Eliminate Data Duplication
OneLake is a single, unified, logical data lake for your whole organization. Like OneDrive, OneLake comes automatically with every Microsoft Fabric tenant and is designed to be the single place for all your analytics data.
Reduce Pipeline Complexity
This removes the need for synchronization pipelines, custom connectors, or duplicated storage zones. One write operation serves all consumers.
Future-Proof Your Architecture
Teams can introduce new engines, frameworks, or AI systems as needed, all against the same Iceberg tables. No re-architecting required.
Maintain Open Standards
OneLake is built on top of Azure Data Lake Storage Gen2 and can support any type of file, structured or unstructured. All Fabric data items like data warehouses and lakehouses store their data automatically in OneLake in Delta Parquet format.
Enable Cross-Platform Compatibility
OneLake supports the same ADLS Gen2 APIs and SDKs to be compatible with existing ADLS Gen2 applications, including Azure Databricks. You can address data in OneLake as if it is one big ADLS storage account for the entire organization.
If your tables are not appearing correctly for external engines, follow these verification steps.
Check the Conversion Log
Open the conversion log file to see more info about the Delta Lake to Iceberg conversion, including the timestamp of the most recent conversion and any error details.
Verify File Location
If your table is in another data item type, such as a warehouse, database, or mirrored database, you will need to use a client like Azure Storage Explorer or OneLake File Explorer, rather than the Fabric UI, to view the files behind the table.
Confirm Metadata Generation
Look for the metadata directory inside your table folder. It should contain multiple files including .metadata.json files with version numbers.
Does OneLake Iceberg virtualization duplicate my data?
No. Virtualization only generates metadata files. Your underlying Parquet data files remain in one location. External engines read the same physical data through different metadata protocols.
Which engines can read OneLake tables as Iceberg?
While Microsoft provides guidance for using Iceberg tables with Snowflake, this feature is intended to work with any Iceberg tables with Parquet-formatted data files in storage. This includes Databricks, Apache Spark, Trino, Presto, and other Iceberg-compatible engines.
Do I need to modify my existing Delta Lake tables?
No code changes are required. Once you enable the workspace setting, existing Delta tables automatically receive Iceberg metadata.
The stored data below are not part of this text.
# De Novo Triacylglycerol Biosynthesis TG(21:0/17:0/22:0) (SMP0026450, PW027325)

Organism: Homo sapiens
Category: Metabolic

## Summary
A triglyceride (TG, triacylglycerol, TAG, or triacylglyceride) is an ester derived from glycerol and three fatty acids. Triglycerides are the main constituents of body fat in humans and other animals, as well as vegetable fat. They are also present in the blood to enable the bidirectional transference of adipose fat and blood glucose from the liver, and are a major component of human skin oils. (Wikipedia) De novo biosynthesis of triglycerides is also known as the phosphatidic acid pathway, and it is mainly associated with the liver and adipose tissue. All membrane-localized enzymes are coloured dark green in the image. First, dihydroxyacetone phosphate (or glycerone phosphate) from glycolysis is used by the cytosolic enzyme glycerol-3-phosphate dehydrogenase [NAD(+)] to synthesize sn-glycerol 3-phosphate. Second, the mitochondrial outer membrane enzyme glycerol-3-phosphate acyltransferase esterifies an acyl-group to the sn-1 position of sn-glycerol 3-phosphate to form 1-acyl-sn-glycerol 3-phosphate (lysophosphatidic acid or LPA). The next three steps are localized to the endoplasmic reticulum membrane. The enzyme 1-acyl-sn-glycerol-3-phosphate acyltransferase converts LPA into phosphatidic acid (1,2-diacyl-sn-glycerol 3-phosphate) by esterifying an acyl-group to the sn-2 position of the glycerol backbone. Next, magnesium-dependent phosphatidate phosphatase catalyzes the conversion of phosphatidic acid into diacylglycerol. Last, the enzyme diacylglycerol O-acyltransferase synthesizes triacylglycerol from diacylglycerol and a fatty acyl-CoA.

## Steps
1. NADH + Dihydroxyacetone phosphate + Hydrogen Ion => NAD + Glycerol 3-phosphate; catalyst: Glycerol-3-phosphate dehydrogenase [NAD(+)], cytoplasmic (GPD1)
2. Heneicosanoyl-CoA + Glycerol 3-phosphate => Coenzyme A + LPA(21:0/0:0); catalyst: Glycerol-3-phosphate acyltransferase 1, mitochondrial (GPAM)
3. Heptadecanoyl-CoA + LPA(21:0/0:0) => Coenzyme A + PA(21:0/17:0); catalyst: 1-acyl-sn-glycerol-3-phosphate acyltransferase alpha (AGPAT1)
4. PA(21:0/17:0) + Water => DG(21:0/17:0/0:0) + Phosphate; catalyst: Phosphatidate phosphatase LPIN1 (LPIN1)
5. DG(21:0/17:0/0:0) + Docosanoyl-CoA => Coenzyme A + TG(21:0/17:0/22:0); catalyst: Diacylglycerol O-acyltransferase 1 (DGAT1)

## Linked pathways
Glycolysis via Dihydroxyacetone phosphate

## Proteins
Glycerol-3-phosphate acyltransferase 1, mitochondrial (GPAM, Q9HCL2); Glycerol-3-phosphate dehydrogenase [NAD(+)], cytoplasmic (GPD1, P21695); 1-acyl-sn-glycerol-3-phosphate acyltransferase alpha (AGPAT1, Q99943); Diacylglycerol O-acyltransferase 1 (DGAT1, O75907); Phosphatidate phosphatase LPIN1 (LPIN1, Q14693)

## Metabolites
Coenzyme A; DG(21:0/17:0/0:0); Dihydroxyacetone phosphate; Docosanoyl-CoA; Glycerol 3-phosphate; Heneicosanoyl-CoA; Heptadecanoyl-CoA; Hydrogen Ion; LPA(21:0/0:0); NAD; NADH; PA(21:0/17:0); Phosphate; TG(21:0/17:0/22:0); Water

## References
PMID 18238778, PMID 21873652, PMID 16214399, PMID 8944226, PMID 24549054, PMID 7772607, PMID 14702039, PMID 17974005
NP_bin_42_pep (JianfengLiu1/Biohydrogen_GEMs_iMeta): Pyruvate metabolism
Organism: an organism or community that the file does not name
8 reactions and 18 genes.
The model file names no subsystems; reactions are grouped by the subsystem or pathway that their identifiers have in BiGG, VMH, KEGG or MetaCyc.

1. Acetate kinase, EC 2.7.2.1, 2.7.2.15
   Acetate + ATP <=> Acetyl phosphate + ADP  (cytosol)
   Genes: NP_bin_42_GM001750

2. 2-alpha-Hydroxyethylthiamine diphosphate lipoamide
   Hydroxy ethyl Thiamin diphosphate + Lipoamide <=> S-Acetyldihydrolipoamide + Thiamine diphosphate  (cytosol)

3. Alcohol dehydrogenase (L-lactaldehyde), EC 1.1.1.21, 1.1.1.6, 1.1.1.78
   L-Lactaldehyde + NAD+ <=> H+ + Methylglyoxal + NADH  (cytosol)
   Genes: NP_bin_42_GM001343

4. Alcohol dehydrogenase (ethanol), EC 1.1.1.1, 1.1.1.71
   Ethanol + NAD+ <=> Acetaldehyde + H+ + NADH  (cytosol)
   Genes: NP_bin_42_GM000747 or NP_bin_42_GM001343

5. Acetaldehyde dehydrogenase (acetylating), EC 1.2.1.10
   Acetaldehyde + CoA + NAD+ <=> Acetyl-CoA + H+ + NADH  (cytosol)
   Genes: NP_bin_42_GM001800

6. Lactate racemase, EC 5.1.2.1
   L-Lactate <=> D-Lactate  (cytosol)
   Genes: NP_bin_42_GM002303

7. Sodium transport out via ABC system, EC 3.6.3.15, 3.6.3.7
   ATP [cytosol] + H2O [cytosol] + Sodium [cytosol] => ADP [cytosol] + H+ [cytosol] + Sodium [extracellular space] + Phosphate [cytosol]
   Genes: NP_bin_42_GM001981 or (NP_bin_42_GM001380 and NP_bin_42_GM001381 and NP_bin_42_GM001382 and NP_bin_42_GM001386)

8. Pyruvate formate lyase, EC 2.3.1.54
   CoA + Pyruvate => Acetyl-CoA + Formate  (cytosol)
   Genes: NP_bin_42_GM000810 or NP_bin_42_GM000811 or NP_bin_42_GM001342 or NP_bin_42_GM001904 or NP_bin_42_GM002297 or (NP_bin_42_GM000810 and NP_bin_42_GM000811) or (NP_bin_42_GM000810 and NP_bin_42_GM000821) or (NP_bin_42_GM001341 and NP_bin_42_GM001342) or (NP_bin_42_GM001341 and NP_bin_42_GM001905)

Genes: NP_bin_42_GM001800, NP_bin_42_GM001750, NP_bin_42_GM001343, NP_bin_42_GM000747, NP_bin_42_GM002303, NP_bin_42_GM001981, NP_bin_42_GM001380, NP_bin_42_GM001381, NP_bin_42_GM001382, NP_bin_42_GM001386, NP_bin_42_GM000810, NP_bin_42_GM000811, NP_bin_42_GM001342, NP_bin_42_GM001904, NP_bin_42_GM002297, NP_bin_42_GM000821, NP_bin_42_GM001341, NP_bin_42_GM001905
## Further reactions
ADP => AMP. ADP + H2O <=> AMP + Orthophosphate (R00122, EC 3.6.1.5). Catalysed by apyrase: 106876002.
Adenine <=> AMP. AMP + Diphosphate <=> Adenine + 5-Phospho-alpha-D-ribose 1-diphosphate (R00190, EC 2.4.2.7). Catalysed by adenine phosphoribosyltransferase: 106878369.
Hypoxanthine => IMP. IMP + Diphosphate <=> Hypoxanthine + 5-Phospho-alpha-D-ribose 1-diphosphate (R01132, EC 2.4.2.8). Catalysed by hypoxanthine phosphoribosyltransferase: 106871918.
GDP => GMP. GDP + H2O <=> GMP + Orthophosphate (R00328, EC 3.6.1.5, 3.6.1.6). Catalysed by apyrase: 106876002; ectonucleoside triphosphate diphosphohydrolase 5/6: 106877907; soluble calcium-activated nucleotidase 1: 106870165; ectonucleoside triphosphate diphosphohydrolase 4: 106874302.
GMP => IMP. IMP + Ammonia + NADP+ <=> GMP + NADPH + H+ (R01134, EC 1.7.1.7). Catalysed by GMP reductase: 106875355.
dGMP => Deoxyguanosine. dGMP + H2O <=> Deoxyguanosine + Orthophosphate (R01968, EC 3.1.3.5, 3.1.3.89). Catalysed by 5'-nucleotidase: 106874234, 106879215, 106881220; 5'-deoxynucleotidase: 106867346; 5'-nucleotidase: 106871337.
Deoxyguanosine <=> Guanine. Deoxyguanosine + Orthophosphate <=> Guanine + 2-Deoxy-D-ribose 1-phosphate (R01969, EC 2.4.2.1). Catalysed by purine-nucleoside phosphorylase: 106870021.
Guanine => GMP. GMP + Diphosphate <=> Guanine + 5-Phospho-alpha-D-ribose 1-diphosphate (R01229, EC 2.4.2.8). Catalysed by hypoxanthine phosphoribosyltransferase: 106871918.
dGMP <=> dGDP. ATP + dGMP <=> ADP + dGDP (R02090, EC 2.7.4.8). Catalysed by guanylate kinase: 106877796.
CDP => CMP. CDP + H2O <=> CMP + Orthophosphate (R00514, EC 3.6.1.5). Catalysed by apyrase: 106876002.
UMP => Uridine. UMP + H2O <=> Uridine + Orthophosphate (R00963, EC 3.1.3.5). Catalysed by 5'-nucleotidase: 106874234, 106879215, 106881220; 5'-nucleotidase: 106871337.
Uridine => UMP. ATP + Uridine <=> ADP + UMP (R00964, EC 2.7.1.48). Catalysed by uridine kinase: 106872061, 106873358.
Uridine => UMP. GTP + Uridine <=> GDP + UMP (R00968, EC 2.7.1.48). Catalysed by uridine kinase: 106872061, 106873358.
Uridine <=> Uracil. Uridine + Orthophosphate <=> Uracil + alpha-D-Ribose 1-phosphate (R01876, EC 2.4.2.3). Catalysed by uridine phosphorylase: 106877898.
CMP => Cytidine. CMP + H2O <=> Cytidine + Orthophosphate (R00511, EC 3.1.3.5, 3.1.3.91). Catalysed by 5'-nucleotidase: 106874234, 106879215, 106881220; 5'-nucleotidase: 106871337; 7-methylguanosine nucleotidase: 106875755.
Cytidine => CMP. ATP + Cytidine <=> ADP + CMP (R00513, EC 2.7.1.48). Catalysed by uridine kinase: 106872061, 106873358.
CMP <=> CDP. ATP + CMP <=> ADP + CDP (R00512, EC 2.7.4.14). Catalysed by UMP-CMP kinase: 106884325.
Cytidine => CMP. GTP + Cytidine <=> GDP + CMP (R00517, EC 2.7.1.48). Catalysed by uridine kinase: 106872061, 106873358.
Cytidine => Uridine. Cytidine + H2O <=> Uridine + Ammonia (R01878, EC 3.5.4.5). Catalysed by cytidine deaminase: 106882573.
dCTP => dCMP. dCTP + H2O <=> dCMP + Diphosphate (R01668, EC 3.6.1.12). Catalysed by dCTP diphosphatase: 106878263, 106878264.
dCMP => dUMP. dCMP + H2O <=> dUMP + Ammonia (R01663, EC 3.5.4.12). Catalysed by dCMP deaminase: 106884442.
dUMP => dUDP. ATP + dUMP <=> ADP + dUDP (R02098, EC 2.7.4.9). Catalysed by dTMP kinase: 106869946, 106880029.
dUMP => Deoxyuridine. dUMP + H2O <=> Deoxyuridine + Orthophosphate (R02102, EC 3.1.3.5, 3.1.3.89). Catalysed by 5'-nucleotidase: 106874234, 106879215, 106881220; 5'-deoxynucleotidase: 106867346; 5'-nucleotidase: 106871337.
Deoxyuridine => dUMP. ATP + Deoxyuridine <=> ADP + dUMP (R02099, EC 2.7.1.21). Catalysed by thymidine kinase: 106871092, 106874368, 106875809.
dCMP => Deoxycytidine. dCMP + H2O <=> Deoxycytidine + Orthophosphate (R01664, EC 3.1.3.5, 3.1.3.89). Catalysed by 5'-nucleotidase: 106874234, 106879215, 106881220; 5'-deoxynucleotidase: 106867346; 5'-nucleotidase: 106871337.
dCMP <=> dCDP. ATP + dCMP <=> ADP + dCDP (R01665, EC 2.7.4.14). Catalysed by UMP-CMP kinase: 106884325.
Deoxycytidine => Deoxyuridine. Deoxycytidine + H2O <=> Deoxyuridine + Ammonia (R02485, EC 3.5.4.5). Catalysed by cytidine deaminase: 106882573.
dTMP => Thymidine. dTMP + H2O <=> Thymidine + Orthophosphate (R01569, EC 3.1.3.5, 3.1.3.89). Catalysed by 5'-nucleotidase: 106874234, 106879215, 106881220; 5'-deoxynucleotidase: 106867346; 5'-nucleotidase: 106871337.
Thymidine => dTMP. ATP + Thymidine <=> ADP + dTMP (R01567, EC 2.7.1.21). Catalysed by thymidine kinase: 106871092, 106874368, 106875809.
Thymidine <=> Thymine. Thymidine + Orthophosphate <=> Thymine + 2-Deoxy-D-ribose 1-phosphate (R01570, EC 2.4.2.4). Catalysed by thymidine phosphorylase: 106876243.
dTDP => dTMP. dTDP + H2O <=> dTMP + Orthophosphate (R02092, EC 3.6.1.5). Catalysed by apyrase: 106876002.
dTTP => dTDP. dTTP + H2O <=> dTDP + Orthophosphate (R02095, EC 3.6.1.5). Catalysed by apyrase: 106876002.
Adenosine <=> AMP. ATP + Adenosine <=> ADP + AMP (R00185, EC 2.7.1.20). Catalysed by adenosine kinase: 106879416, 106880614.
Adenosine <=> Adenine. Adenosine + Orthophosphate <=> Adenine + alpha-D-Ribose 1-phosphate (R01561, EC 2.4.2.1). Catalysed by purine-nucleoside phosphorylase: 106870021; purine-nucleoside/S-methyl-5'-thioadenosine phosphorylase / adenosine deaminase: 106868149.
Xanthine => Xanthosine 5'-phosphate. Xanthosine 5'-phosphate + Diphosphate <=> Xanthine + 5-Phospho-alpha-D-ribose 1-diphosphate (R02142, EC 2.4.2.8). Catalysed by hypoxanthine phosphoribosyltransferase: 106871918.
Xanthosine 5'-phosphate => Xanthosine. Xanthosine 5'-phosphate + H2O <=> Xanthosine + Orthophosphate (R02719, EC 3.1.3.5). Catalysed by 5'-nucleotidase: 106874234, 106879215, 106881220; 5'-nucleotidase: 106871337.
Xanthosine <=> Xanthine. Xanthosine + Orthophosphate <=> Xanthine + alpha-D-Ribose 1-phosphate (R02297, EC 2.4.2.1). Catalysed by purine-nucleoside phosphorylase: 106870021.
ATP => ADP. ATP + H2O <=> ADP + Orthophosphate (R00086, EC 3.6.1.15, 3.6.1.5). Catalysed by apyrase: 106876002; nucleoside-triphosphatase: 106883627.
GTP => GDP. GTP + H2O <=> GDP + Orthophosphate (R00335, EC 3.6.1.5). Catalysed by apyrase: 106876002.
UTP => UDP. UTP + H2O <=> UDP + Orthophosphate (R00159, EC 3.6.1.5). Catalysed by apyrase: 106876002.
CTP => CDP. CTP + H2O <=> CDP + Orthophosphate (R00569, EC 3.6.1.5). Catalysed by apyrase: 106876002.
XTP => Xanthosine 5'-phosphate. XTP + H2O <=> Xanthosine 5'-phosphate + Diphosphate (R02720, EC 3.6.1.66). Catalysed by XTP/dITP diphosphohydrolase: 106870217.
dIDP <=> dITP. ATP + dIDP <=> ADP + dITP (R03530, EC 2.7.4.6). Catalysed by nucleoside-diphosphate kinase: 106867397, 106875880, 106876202, 106882130; adenylate/nucleoside-diphosphate kinase: 106867518.
dITP => 2'-Deoxyinosine 5'-phosphate. dITP + H2O <=> 2'-Deoxyinosine 5'-phosphate + Diphosphate (R03531, EC 3.6.1.66). Catalysed by XTP/dITP diphosphohydrolase: 106870217.
2'-Deoxyinosine 5'-phosphate => Deoxyinosine. 2'-Deoxyinosine 5'-phosphate + H2O <=> Deoxyinosine + Orthophosphate (R12958, EC 3.1.3.5, 3.1.3.89). Catalysed by 5'-nucleotidase: 106874234, 106879215, 106881220; 5'-deoxynucleotidase: 106867346; 5'-nucleotidase: 106871337.
Deoxyinosine <=> Hypoxanthine. Deoxyinosine + Orthophosphate <=> Hypoxanthine + 2-Deoxy-D-ribose 1-phosphate (R02748, EC 2.4.2.1). Catalysed by purine-nucleoside phosphorylase: 106870021.
dIDP => 2'-Deoxyinosine 5'-phosphate. dIDP + H2O <=> 2'-Deoxyinosine 5'-phosphate + Orthophosphate (R10235, EC 3.6.1.64). Catalysed by U8 snoRNA-decapping enzyme: 106869713.
ITP => IDP. ITP + H2O <=> IDP + Orthophosphate (R00719, EC 3.6.1.5). Catalysed by apyrase: 106876002.
IDP <=> ITP. ATP + IDP <=> ADP + ITP (R00722, EC 2.7.4.6). Catalysed by nucleoside-diphosphate kinase: 106867397, 106875880, 106876202, 106882130; adenylate/nucleoside-diphosphate kinase: 106867518.
IDP => IMP. IDP + H2O <=> IMP + Orthophosphate (R00961, EC 3.6.1.5, 3.6.1.6, 3.6.1.64). Catalysed by apyrase: 106876002; ectonucleoside triphosphate diphosphohydrolase 5/6: 106877907; soluble calcium-activated nucleotidase 1: 106870165; ectonucleoside triphosphate diphosphohydrolase 4: 106874302; U8 snoRNA-decapping enzyme: 106869713.
dAMP <=> dADP. ATP + dAMP <=> ADP + dADP (R01547, EC 2.7.4.3). Catalysed by adenylate kinase: 106872597, 106877034, 106877265, 106883940; adenylate kinase: 106877369; adenylate/nucleoside-diphosphate kinase: 106867518.
dAMP => Deoxyadenosine. dAMP + H2O <=> Deoxyadenosine + Orthophosphate (R02088, EC 3.1.3.5, 3.1.3.89). Catalysed by 5'-nucleotidase: 106874234, 106879215, 106881220; 5'-deoxynucleotidase: 106867346; 5'-nucleotidase: 106871337.
Deoxyadenosine => Deoxyinosine. Deoxyadenosine + H2O <=> Deoxyinosine + Ammonia (R02556, EC 3.5.4.4). Catalysed by adenosine deaminase: 106883941; adenosine deaminase CECR1: 106873892.
Deoxyadenosine <=> Adenine. Deoxyadenosine + Orthophosphate <=> Adenine + 2-Deoxy-D-ribose 1-phosphate (R02557, EC 2.4.2.1). Catalysed by purine-nucleoside phosphorylase: 106870021.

How quickly does the Iceberg metadata update after Delta table changes?
The conversion happens automatically when tables are created or modified. Check the conversion log file timestamp to verify the most recent conversion.
Can I write to the same table from both Fabric and Snowflake?
Yes. Iceberg's metadata structure, versioning, and concurrency model allow multiple engines to read and write the same tables without conflict.
What if my organization uses multiple Fabric workspaces?
You must enable the virtualization setting in each workspace where you want Delta-to-Iceberg conversion active.
Microsoft Fabric's OneLake virtualization eliminates format wars between Delta Lake and Apache Iceberg. By enabling a single workspace toggle, your Delta tables become instantly accessible to Snowflake, Databricks, and any Iceberg-compatible analytics engine.
Key takeaways:
The unified lakehouse is no longer a dream. It is a workspace toggle away.